What the task requires:
Repeat the data below word for word.

Exercise data:
D-glucosamine transport via PEP:Pyr PTS | D-Glucosamine [extracellular space] + Phosphoenolpyruvate [cytosol] → D-Glucosamine 6-phosphate [cytosol] + Pyruvate [cytosol] | several | - | HOBPFJ_02670 or HOBPFJ_03494 | -
D-glucuronate transport via proton symport, reversible | D-Glucuronate [extracellular space] + H+ [extracellular space] → D-Glucuronate [cytosol] + H+ [cytosol] | several | - | HOBPFJ_01169 or HOBPFJ_01275 | -
D-glucose transport via ABC system | ATP [cytosol] + D-Glucose [extracellular space] + H2O [cytosol] → ADP [cytosol] + D-Glucose [cytosol] + H+ [cytosol] + Phosphate [cytosol] | several | 3.6.3.17 | (HOBPFJ_00531 and HOBPFJ_00533) or (HOBPFJ_00569 and HOBPFJ_00751) | -
D-glucose transport via PEP:Pyr PTS | D-Glucose [extracellular space] + Phosphoenolpyruvate [cytosol] → D-Glucose 6-phosphate [cytosol] + Pyruvate [cytosol] | several | - | HOBPFJ_03494 | -
L-glutamine transport via ABC system | ATP [cytosol] + L-Glutamine [extracellular space] + H2O [cytosol] → ADP [cytosol] + L-Glutamine [cytosol] + H+ [cytosol] + Phosphate [cytosol] | several | 3.6.3.21 | HOBPFJ_00168 or HOBPFJ_01310 or HOBPFJ_01411 or HOBPFJ_03127 or HOBPFJ_03569 or HOBPFJ_04165 or (HOBPFJ_00168 and HOBPFJ_01413) or (HOBPFJ_04165 and HOBPFJ_04166) | -
L-glutamate transport via ABC system | ATP [cytosol] + L-Glutamate [extracellular space] + H2O [cytosol] → ADP [cytosol] + L-Glutamate [cytosol] + H+ [cytosol] + Phosphate [cytosol] | several | 3.6.3.21 | HOBPFJ_00168 or HOBPFJ_01310 or HOBPFJ_01411 or HOBPFJ_04165 or HOBPFJ_04166 or (HOBPFJ_00168 and HOBPFJ_03744) or (HOBPFJ_03572 and HOBPFJ_04165) | -
Na+/glutamate symport | L-Glutamate [extracellular space] + Sodium [extracellular space] → L-Glutamate [cytosol] + Sodium [cytosol] | several | - | HOBPFJ_03474 | -
Glycine betaine transport via ABC system | ATP [cytosol] + Glycine betaine [extracellular space] + H2O [cytosol] → ADP [cytosol] + Glycine betaine [cytosol] + H+ [cytosol] + Phosphate [cytosol] | several | - | HOBPFJ_05254 or (HOBPFJ_04150 and HOBPFJ_04151) or (HOBPFJ_01029 and HOBPFJ_04150 and HOBPFJ_04151) | -
Sn-Glycerol 3-phosphate transport via ABC system | ATP [cytosol] + Glycerol 3-phosphate [extracellular space] + H2O [cytosol] → ADP [cytosol] + Glycerol 3-phosphate [cytosol] + H+ [cytosol] + Phosphate [cytosol] | several | 3.6.3.20 | HOBPFJ_00750 or HOBPFJ_00751 | -
Glycine transport via ABC system | ATP [cytosol] + Glycine [periplasm] + H2O [cytosol] → ADP [cytosol] + Glycine [cytosol] + H+ [cytosol] + Phosphate [cytosol] | several | - | HOBPFJ_01734 or (HOBPFJ_04788 and HOBPFJ_04789 and HOBPFJ_04790 and HOBPFJ_04791) | -
Glutathione transport | ATP [cytosol] + Reduced glutathione [extracellular space] + H2O [cytosol] → ADP [cytosol] + Reduced glutathione [cytosol] + H+ [cytosol] + Phosphate [cytosol] | several | - | HOBPFJ_02265 or (HOBPFJ_02265 and HOBPFJ_02266) or (HOBPFJ_03572 and HOBPFJ_03744) | -
H2s transport (diffusion) | Hydrogen sulfide [cytosol] ⇌ Hydrogen sulfide [extracellular space] | several | - | spontaneous | -
Heme transport via ABC system | ATP [cytosol] + H2O [cytosol] + Protoheme [extracellular space] → ADP [cytosol] + H+ [cytosol] + Protoheme [cytosol] + Phosphate [cytosol] | several | 3.6.3.41 | HOBPFJ_05522 | -
Hexanesulfonate transport via ABC system | ATP [cytosol] + H2O [cytosol] + Hexanesulfonate [extracellular space] → ADP [cytosol] + H+ [cytosol] + Hexanesulfonate [cytosol] + Phosphate [cytosol] | several | - | HOBPFJ_00218 | -
Mercury transport | Mercury charged 2 [extracellular space] ⇌ Mercury charged 2 [cytosol] | several | - | HOBPFJ_04454 | -
L-histidine transport via ABC system | ATP [cytosol] + H2O [cytosol] + L-Histidine [extracellular space] → ADP [cytosol] + H+ [cytosol] + L-Histidine [cytosol] + Phosphate [cytosol] | several | 3.6.3.21 | HOBPFJ_00168 or HOBPFJ_01310 or HOBPFJ_01411 or HOBPFJ_04165 or HOBPFJ_05088 or HOBPFJ_05090 or HOBPFJ_05091 or HOBPFJ_05092 | -
Ydroxyphenylacetate transport in via proton symporter | 4-Hydroxyphenylacetate [extracellular space] + H+ [extracellular space] → 4-Hydroxyphenylacetate [cytosol] + H+ [cytosol] | several | - | HOBPFJ_00164 | -
L-isoleucine transport via ABC system | ATP [cytosol] + H2O [cytosol] + L-Isoleucine [extracellular space] → ADP [cytosol] + H+ [cytosol] + L-Isoleucine [cytosol] + Phosphate [cytosol] | several | - | HOBPFJ_00168 or HOBPFJ_01310 or HOBPFJ_01411 or HOBPFJ_04165 or (HOBPFJ_01732 and HOBPFJ_01735) | -
Inositol transport in via ABC transport | ATP [cytosol] + H2O [cytosol] + Myo-Inositol [extracellular space] → ADP [cytosol] + H+ [cytosol] + Myo-Inositol [cytosol] + Phosphate [cytosol] | several | - | HOBPFJ_00531 | -
Inosine transport in via proton symport | H+ [extracellular space] + Inosine [extracellular space] → H+ [cytosol] + Inosine [cytosol] | several | - | HOBPFJ_02164 | -
Isethionate transport via ABC system | ATP [cytosol] + H2O [cytosol] + Isethionate [extracellular space] → ADP [cytosol] + H+ [cytosol] + Isethionate [cytosol] + Phosphate [cytosol] | several | - | HOBPFJ_00218 | -
Potassium transport via uniport (facilitated diffusion) | Potassium [extracellular space] ⇌ Potassium [cytosol] | several | - | HOBPFJ_05549 | -
Cysteate transport via ABC system | L-Cysteate [extracellular space] + ATP [cytosol] + H2O [cytosol] → L-Cysteate [cytosol] + ADP [cytosol] + H+ [cytosol] + Phosphate [cytosol] | several | - | HOBPFJ_00218 | -
L-leucine transport via ABC system | ATP [cytosol] + H2O [cytosol] + L-Leucine [extracellular space] → ADP [cytosol] + H+ [cytosol] + L-Leucine [cytosol] + Phosphate [cytosol] | several | - | HOBPFJ_00168 or HOBPFJ_01310 or HOBPFJ_01411 or HOBPFJ_04165 or (HOBPFJ_01732 and HOBPFJ_01735) | -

Written answer:
D-glucosamine transport via PEP:Pyr PTS | D-Glucosamine [extracellular space] + Phosphoenolpyruvate [cytosol] → D-Glucosamine 6-phosphate [cytosol] + Pyruvate [cytosol] | several | - | HOBPFJ_02670 or HOBPFJ_03494 | -
D-glucuronate transport via proton symport, reversible | D-Glucuronate [extracellular space] + H+ [extracellular space] → D-Glucuronate [cytosol] + H+ [cytosol] | several | - | HOBPFJ_01169 or HOBPFJ_01275 | -
D-glucose transport via ABC system | ATP [cytosol] + D-Glucose [extracellular space] + H2O [cytosol] → ADP [cytosol] + D-Glucose [cytosol] + H+ [cytosol] + Phosphate [cytosol] | several | 3.6.3.17 | (HOBPFJ_00531 and HOBPFJ_00533) or (HOBPFJ_00569 and HOBPFJ_00751) | -
D-glucose transport via PEP:Pyr PTS | D-Glucose [extracellular space] + Phosphoenolpyruvate [cytosol] → D-Glucose 6-phosphate [cytosol] + Pyruvate [cytosol] | several | - | HOBPFJ_03494 | -
L-glutamine transport via ABC system | ATP [cytosol] + L-Glutamine [extracellular space] + H2O [cytosol] → ADP [cytosol] + L-Glutamine [cytosol] + H+ [cytosol] + Phosphate [cytosol] | several | 3.6.3.21 | HOBPFJ_00168 or HOBPFJ_01310 or HOBPFJ_01411 or HOBPFJ_03127 or HOBPFJ_03569 or HOBPFJ_04165 or (HOBPFJ_00168 and HOBPFJ_01413) or (HOBPFJ_04165 and HOBPFJ_04166) | -
L-glutamate transport via ABC system | ATP [cytosol] + L-Glutamate [extracellular space] + H2O [cytosol] → ADP [cytosol] + L-Glutamate [cytosol] + H+ [cytosol] + Phosphate [cytosol] | several | 3.6.3.21 | HOBPFJ_00168 or HOBPFJ_01310 or HOBPFJ_01411 or HOBPFJ_04165 or HOBPFJ_04166 or (HOBPFJ_00168 and HOBPFJ_03744) or (HOBPFJ_03572 and HOBPFJ_04165) | -
Na+/glutamate symport | L-Glutamate [extracellular space] + Sodium [extracellular space] → L-Glutamate [cytosol] + Sodium [cytosol] | several | - | HOBPFJ_03474 | -
Glycine betaine transport via ABC system | ATP [cytosol] + Glycine betaine [extracellular space] + H2O [cytosol] → ADP [cytosol] + Glycine betaine [cytosol] + H+ [cytosol] + Phosphate [cytosol] | several | - | HOBPFJ_05254 or (HOBPFJ_04150 and HOBPFJ_04151) or (HOBPFJ_01029 and HOBPFJ_04150 and HOBPFJ_04151) | -
Sn-Glycerol 3-phosphate transport via ABC system | ATP [cytosol] + Glycerol 3-phosphate [extracellular space] + H2O [cytosol] → ADP [cytosol] + Glycerol 3-phosphate [cytosol] + H+ [cytosol] + Phosphate [cytosol] | several | 3.6.3.20 | HOBPFJ_00750 or HOBPFJ_00751 | -
Glycine transport via ABC system | ATP [cytosol] + Glycine [periplasm] + H2O [cytosol] → ADP [cytosol] + Glycine [cytosol] + H+ [cytosol] + Phosphate [cytosol] | several | - | HOBPFJ_01734 or (HOBPFJ_04788 and HOBPFJ_04789 and HOBPFJ_04790 and HOBPFJ_04791) | -
Glutathione transport | ATP [cytosol] + Reduced glutathione [extracellular space] + H2O [cytosol] → ADP [cytosol] + Reduced glutathione [cytosol] + H+ [cytosol] + Phosphate [cytosol] | several | - | HOBPFJ_02265 or (HOBPFJ_02265 and HOBPFJ_02266) or (HOBPFJ_03572 and HOBPFJ_03744) | -
H2s transport (diffusion) | Hydrogen sulfide [cytosol] ⇌ Hydrogen sulfide [extracellular space] | several | - | spontaneous | -
Heme transport via ABC system | ATP [cytosol] + H2O [cytosol] + Protoheme [extracellular space] → ADP [cytosol] + H+ [cytosol] + Protoheme [cytosol] + Phosphate [cytosol] | several | 3.6.3.41 | HOBPFJ_05522 | -
Hexanesulfonate transport via ABC system | ATP [cytosol] + H2O [cytosol] + Hexanesulfonate [extracellular space] → ADP [cytosol] + H+ [cytosol] + Hexanesulfonate [cytosol] + Phosphate [cytosol] | several | - | HOBPFJ_00218 | -
Mercury transport | Mercury charged 2 [extracellular space] ⇌ Mercury charged 2 [cytosol] | several | - | HOBPFJ_04454 | -
L-histidine transport via ABC system | ATP [cytosol] + H2O [cytosol] + L-Histidine [extracellular space] → ADP [cytosol] + H+ [cytosol] + L-Histidine [cytosol] + Phosphate [cytosol] | several | 3.6.3.21 | HOBPFJ_00168 or HOBPFJ_01310 or HOBPFJ_01411 or HOBPFJ_04165 or HOBPFJ_05088 or HOBPFJ_05090 or HOBPFJ_05091 or HOBPFJ_05092 | -
Ydroxyphenylacetate transport in via proton symporter | 4-Hydroxyphenylacetate [extracellular space] + H+ [extracellular space] → 4-Hydroxyphenylacetate [cytosol] + H+ [cytosol] | several | - | HOBPFJ_00164 | -
L-isoleucine transport via ABC system | ATP [cytosol] + H2O [cytosol] + L-Isoleucine [extracellular space] → ADP [cytosol] + H+ [cytosol] + L-Isoleucine [cytosol] + Phosphate [cytosol] | several | - | HOBPFJ_00168 or HOBPFJ_01310 or HOBPFJ_01411 or HOBPFJ_04165 or (HOBPFJ_01732 and HOBPFJ_01735) | -
Inositol transport in via ABC transport | ATP [cytosol] + H2O [cytosol] + Myo-Inositol [extracellular space] → ADP [cytosol] + H+ [cytosol] + Myo-Inositol [cytosol] + Phosphate [cytosol] | several | - | HOBPFJ_00531 | -
Inosine transport in via proton symport | H+ [extracellular space] + Inosine [extracellular space] → H+ [cytosol] + Inosine [cytosol] | several | - | HOBPFJ_02164 | -
Isethionate transport via ABC system | ATP [cytosol] + H2O [cytosol] + Isethionate [extracellular space] → ADP [cytosol] + H+ [cytosol] + Isethionate [cytosol] + Phosphate [cytosol] | several | - | HOBPFJ_00218 | -
Potassium transport via uniport (facilitated diffusion) | Potassium [extracellular space] ⇌ Potassium [cytosol] | several | - | HOBPFJ_05549 | -
Cysteate transport via ABC system | L-Cysteate [extracellular space] + ATP [cytosol] + H2O [cytosol] → L-Cysteate [cytosol] + ADP [cytosol] + H+ [cytosol] + Phosphate [cytosol] | several | - | HOBPFJ_00218 | -
L-leucine transport via ABC system | ATP [cytosol] + H2O [cytosol] + L-Leucine [extracellular space] → ADP [cytosol] + H+ [cytosol] + L-Leucine [cytosol] + Phosphate [cytosol] | several | - | HOBPFJ_00168 or HOBPFJ_01310 or HOBPFJ_01411 or HOBPFJ_04165 or (HOBPFJ_01732 and HOBPFJ_01735) | -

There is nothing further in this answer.